Saved data entries:
^^^^^^^^
Biotin biosynthesis in Prosthecobacter fusiformis

Class: Cofactor biosynthesis. Proteins placed by automatic annotation (unreviewed entries).

Sub-pathway: 7,8-diaminononanoate from 8-amino-7-oxononanoate (SAM route)
Step 1 of 1: adenosylmethionine--8-amino-7-oxononanoate transaminase (EC 2.6.1.62). Genes: bioA (EI77_04312, A0A4R7RJ41)
  (8S)-8-amino-7-oxononanoate + S-adenosyl-L-methionine = S-adenosyl-4-methylsulfanyl-2-oxobutanoate + (7R,8S)-7,8-diammoniononanoate [RHEA:16861]

Sub-pathway: biotin from 7,8-diaminononanoate
Step 1 of 2: dethiobiotin synthase (EC 6.3.3.3). Genes: bioD (EI77_01959, A0A4R7RYB8)
  (7R,8S)-7,8-diammoniononanoate + CO2 + ATP = (4R,5S)-dethiobiotin + ADP + phosphate + 3 H(+) [RHEA:15805]
  (7R,8S)-8-amino-7-(carboxyamino)nonanoate + ATP = (4R,5S)-dethiobiotin + ADP + phosphate + H(+) [RHEA:63684]
Step 2 of 2: biotin synthase (EC 2.8.1.6). Genes: bioB (EI77_03485, A0A4V3FEK1)
  (4R,5S)-dethiobiotin + (sulfur carrier)-SH + 2 reduced [2Fe-2S]-[ferredoxin] + 2 S-adenosyl-L-methionine = (sulfur carrier)-H + biotin + 2 5'-deoxyadenosine + 2 L-methionine + 2 oxidized [2Fe-2S]-[ferredoxin] [RHEA:22060]

Not placed at a step:
Member: 8-amino-7-oxononanoate synthase (EC 2.3.1.47). Genes: EI77_00964 (A0A4R7SRP5)
  6-carboxyhexanoyl-[ACP] + L-alanine + H(+) = (8S)-8-amino-7-oxononanoate + holo-[ACP] + CO2 [RHEA:42288]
^^^^^^^^
= Your instructions =
A precise copy of all the records is needed.

= Task answer =
Biotin biosynthesis in Prosthecobacter fusiformis

Class: Cofactor biosynthesis. Proteins placed by automatic annotation (unreviewed entries).

Sub-pathway: 7,8-diaminononanoate from 8-amino-7-oxononanoate (SAM route)
Step 1 of 1: adenosylmethionine--8-amino-7-oxononanoate transaminase (EC 2.6.1.62). Genes: bioA (EI77_04312, A0A4R7RJ41)
  (8S)-8-amino-7-oxononanoate + S-adenosyl-L-methionine = S-adenosyl-4-methylsulfanyl-2-oxobutanoate + (7R,8S)-7,8-diammoniononanoate [RHEA:16861]

Sub-pathway: biotin from 7,8-diaminononanoate
Step 1 of 2: dethiobiotin synthase (EC 6.3.3.3). Genes: bioD (EI77_01959, A0A4R7RYB8)
  (7R,8S)-7,8-diammoniononanoate + CO2 + ATP = (4R,5S)-dethiobiotin + ADP + phosphate + 3 H(+) [RHEA:15805]
  (7R,8S)-8-amino-7-(carboxyamino)nonanoate + ATP = (4R,5S)-dethiobiotin + ADP + phosphate + H(+) [RHEA:63684]
Step 2 of 2: biotin synthase (EC 2.8.1.6). Genes: bioB (EI77_03485, A0A4V3FEK1)
  (4R,5S)-dethiobiotin + (sulfur carrier)-SH + 2 reduced [2Fe-2S]-[ferredoxin] + 2 S-adenosyl-L-methionine = (sulfur carrier)-H + biotin + 2 5'-deoxyadenosine + 2 L-methionine + 2 oxidized [2Fe-2S]-[ferredoxin] [RHEA:22060]

Not placed at a step:
Member: 8-amino-7-oxononanoate synthase (EC 2.3.1.47). Genes: EI77_00964 (A0A4R7SRP5)
  6-carboxyhexanoyl-[ACP] + L-alanine + H(+) = (8S)-8-amino-7-oxononanoate + holo-[ACP] + CO2 [RHEA:42288]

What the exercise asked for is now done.